Muito se tem escrito sobre o quadragésimo aniversário de Maio de 68, a meu ver com alguma dose de mitificação. Não me arrogo o direito de falar em nome da geração que, cá longe, o acompanhou, a minha geração, de/dos 60, mas parece-me que temos uma visão mais objectiva do que foi Maio de 68.
Por exemplo, escreveu há dias o director do Público, José Manuel Fernandes, que a juventude portuguesa devia duas coisas essenciais ao movimento de Maio: a liberdade sexual e o despertar para o envolvimento na reforma da universidade. Nada mais errado. Em 1968, a vida sexual entre namorados estudantes era coisa banal. Quando muito, pode-se dizer, ao que me recordo, que não havia era promiscuidade considerável, como veio a acontecer para o fim da década seguinte. Quanto à reforma da universidade, tal afirmação é uma ofensa a tudo o que de estudos, debates, publicações marcou a vida associativa dos anos 60.

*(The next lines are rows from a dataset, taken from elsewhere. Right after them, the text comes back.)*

- [the compound co-treated with Herbicides] results in decreased activity of ESR1 protein (PMID 19539684)
- [the compound results in increased abundance of aminomethylphosphonic acid (AMPA)] which affects the methylation of ESR1 promoter (PMID 35377194)
- [the compound co-treated with Herbicides] results in decreased activity of ESR2 protein (PMID 19539684)
- the compound binds to [GAD1 protein binds to Pyridoxal Phosphate] (PMID 35151785)
- the compound binds to [GAD2 protein binds to Pyridoxal Phosphate] (PMID 35151785)
- [the compound results in increased abundance of aminomethylphosphonic acid (AMPA)] which results in increased activity of GOT1 protein (PMID 36856429)
- [the compound results in increased abundance of aminomethylphosphonic acid (AMPA)] which results in increased activity of GPT protein (PMID 36856429)
- the compound results in increased activity of and results in increased secretion of GPT protein (PMID 35850439)
- [imidacloprid co-treated with fipronil co-treated with the compound] results in increased activity of and results in increased secretion of GPT protein (PMID 35850439)
- [[Chlorpyrifos co-treated with decamethrin co-treated with polymarcine co-treated with the compound] results in decreased susceptibility to Cisplatin] which results in increased expression of GSTM1 mRNA (PMID 32800223)
- [[Chlorpyrifos co-treated with decamethrin co-treated with polymarcine co-treated with the compound] results in decreased susceptibility to Fluorouracil] which results in increased expression of GSTM1 mRNA (PMID 32800223)
- [[Chlorpyrifos co-treated with decamethrin co-treated with polymarcine co-treated with the compound] results in decreased susceptibility to Temozolomide] which results in increased expression of GSTM1 mRNA (PMID 32800223)
- the compound binds to [HDC protein binds to Pyridoxal Phosphate] (PMID 35151785)
- afimoxifene inhibits the reaction [the compound results in increased expression of KDR protein] (PMID 29890199)
- afimoxifene inhibits the reaction [the compound results in increased phosphorylation of MAPK1 protein] (PMID 29890199)
- U 0126 inhibits the reaction [the compound results in increased phosphorylation of MAPK1 protein] (PMID 29890199)
- afimoxifene inhibits the reaction [the compound results in increased phosphorylation of MAPK3 protein] (PMID 29890199)
- U 0126 inhibits the reaction [the compound results in increased phosphorylation of MAPK3 protein] (PMID 29890199)
- [[Chlorpyrifos co-treated with decamethrin co-treated with polymarcine co-treated with the compound] results in decreased susceptibility to Cisplatin] which results in increased expression of MVP mRNA (PMID 32800223)
- [[Chlorpyrifos co-treated with decamethrin co-treated with polymarcine co-treated with the compound] results in decreased susceptibility to Fluorouracil] which results in increased expression of MVP mRNA (PMID 32800223)
- [[Chlorpyrifos co-treated with decamethrin co-treated with polymarcine co-treated with the compound] results in decreased susceptibility to Temozolomide] which results in increased expression of MVP mRNA (PMID 32800223)
- [afimoxifene results in decreased susceptibility to the compound] which results in decreased expression of PCNA protein (PMID 29890199)
- [U 0126 results in decreased susceptibility to the compound] which results in decreased expression of PCNA protein (PMID 29890199)
- [[Chlorpyrifos co-treated with decamethrin co-treated with polymarcine co-treated with the compound] results in decreased susceptibility to Temozolomide] which results in decreased expression of PMAIP1 mRNA (PMID 32800223)
- [the compound results in increased abundance of aminomethylphosphonic acid (AMPA)] which affects the methylation of RNF39 promoter (PMID 35377194)
- [[Chlorpyrifos co-treated with decamethrin co-treated with polymarcine co-treated with the compound] results in decreased susceptibility to Temozolomide] which results in decreased expression of TNF mRNA (PMID 32800223)
- [[Chlorpyrifos co-treated with decamethrin co-treated with polymarcine co-treated with the compound] results in decreased susceptibility to Fluorouracil] which results in decreased expression of TNFRSF10A mRNA (PMID 32800223)
- [[Chlorpyrifos co-treated with decamethrin co-treated with polymarcine co-treated with the compound] results in decreased susceptibility to Temozolomide] which results in decreased expression of TNFRSF10A mRNA (PMID 32800223)
- [[Chlorpyrifos co-treated with decamethrin co-treated with polymarcine co-treated with the compound] results in decreased susceptibility to Cisplatin] which results in decreased expression of TNFRSF10B mRNA (PMID 32800223)
- [[Chlorpyrifos co-treated with decamethrin co-treated with polymarcine co-treated with the compound] results in decreased susceptibility to Fluorouracil] which results in decreased expression of TNFRSF10B mRNA (PMID 32800223)
- [[Chlorpyrifos co-treated with decamethrin co-treated with polymarcine co-treated with the compound] results in decreased susceptibility to Temozolomide] which results in decreased expression of TNFRSF10B mRNA (PMID 32800223)
- [[Chlorpyrifos co-treated with decamethrin co-treated with polymarcine co-treated with the compound] results in decreased susceptibility to Cisplatin] which results in decreased expression of TP53 mRNA (PMID 32800223)
- [[Chlorpyrifos co-treated with decamethrin co-treated with polymarcine co-treated with the compound] results in decreased susceptibility to Fluorouracil] which results in decreased expression of TP53 mRNA (PMID 32800223)
- [[Chlorpyrifos co-treated with decamethrin co-treated with polymarcine co-treated with the compound] results in decreased susceptibility to Temozolomide] which results in decreased expression of TP53 mRNA (PMID 32800223)
- [the compound results in increased abundance of aminomethylphosphonic acid (AMPA)] which affects the methylation of TRIM31 promoter (PMID 35377194)
- [the compound results in increased abundance of aminomethylphosphonic acid (AMPA)] which affects the methylation of UBE2W gene (PMID 35377194)
- [[Chlorpyrifos co-treated with decamethrin co-treated with polymarcine co-treated with the compound] results in decreased susceptibility to Fluorouracil] which results in increased expression of XIAP mRNA (PMID 32800223)

Effects on cell and tissue processes:
- the compound results in decreased actin cytoskeleton organization, in Intestines, Caco-2 Cells (PMID 15683179)
- the compound results in increased apoptotic chromosome condensation, in Human Umbilical Vein Endothelial Cells, Mitochondria (PMID 19105591)
- the compound results in increased apoptotic chromosome condensation, in HEK293 Cells, Mitochondria (PMID 19105591)
- the compound results in increased apoptotic chromosome condensation, in Placenta, Cell Line, Mitochondria (PMID 19105591)
- the compound results in increased apoptotic process, in Breast, Cell Line, Tumor (PMID 35457321)
- the compound affects ATP metabolic process, in MCF-7 Cells, Intracellular Space (PMID 35457321)
- [the compound affects ATP metabolic process] which results in decreased abundance of the compound, in MCF-7 Cells, Intracellular Space (PMID 35457321)
- the compound results in increased cell death, in Neurons, Cell Line, Tumor (PMID 31874349)
- the compound results in increased cell migration, in Trophoblasts, Cell Line, Transformed (PMID 38763501)
- the compound affects cell population proliferation, in Prostate, Cell Line, Transformed (PMID 37047296)
- the compound results in decreased cell population proliferation, in Breast, Cell Line, Tumor (PMID 35457321)
- the compound results in decreased cell population proliferation, in MCF-7 Cells (PMID 35457321)
- the compound results in increased cell population proliferation, in Hep G2 Cells (PMID 36625791)
- 1,2-bis(2-aminophenoxy)ethane N,N,N',N'-tetraacetic acid acetoxymethyl ester inhibits the reaction [[the compound affects cellular calcium ion homeostasis] which results in increased abundance of Calcium], in Kidney Tubules, Proximal, Cell Line (PMID 30907447)

Compound: Glyphosate (MeSH D000097797)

Sou de opinião que Maio de 68 em França pouco marcou os estudantes portugueses, com excepção dos exilados em França. Aliás, passou-se um pouco o mesmo por toda a Europa, com excepção de Berlim. De certa forma, foi um fogacho. A provável estranheza com que alguns leitores lerão isto, leva-me a recorrer à glosa de um artigo provocador, “
Praga y Memphis en Mayo”, de Antonio Muñoz Molina, publicado recentemente no El País. Até reproduz a célebre boutade de Pasolini, dizendo que tinha mais simpatia pelos polícias do que pelos estudantes, porque os primeiros eram filhos de operários e camponeses e os segundos eram filhos de burgueses ricos.
A reacção portuguesa, provavelmente também a espanhola, tem muito a ver com a influência marcante do partido comunista, com o aparecimento ainda quase vestigial dos grupos maoistas, sendo ambas as correntes claramente reticentes, para não dizer hostis, ao anarquismo ou a alguma influência trotskista sobre Maio de 68. Anarquistas e trotskistas, cá, só raros e por brincadeira. Por isto, para a minha geração, “a imaginação ao poder” e outros slogans eram engraçados, mas não pareciam coisa séria.
É por tudo isto que teve muito maior repercussão no movimento estudantil português, até com dissidências políticas que maio de 68 não causou, a concomitante Primavera de Praga. Aí sim, víamos revolução, adivinhávamos (ou desejávamos) uma rotura histórica com o então já fossilizado regime soviético. Não se deve esquecer também o reflexo entre nós do movimento estudantil americano. Mais uma vez, lidava-se com coisas bem menos ligeiras do que em França, era a guerra do Vietnam, que muito nos dizia por os nossos protestos contra ela serem facilmente relacionáveis com a nossa luta anti-colonial.
Como nota final, por já estar fora da universidade e com pouco contacto com Coimbra, não faço ideia sobre se a crise de Coimbra de 1969 deve muito, pouco ou nada a Maio de 68. Pelos seus principais protagonistas e as suas posições políticas, suspeito de que não deve muito.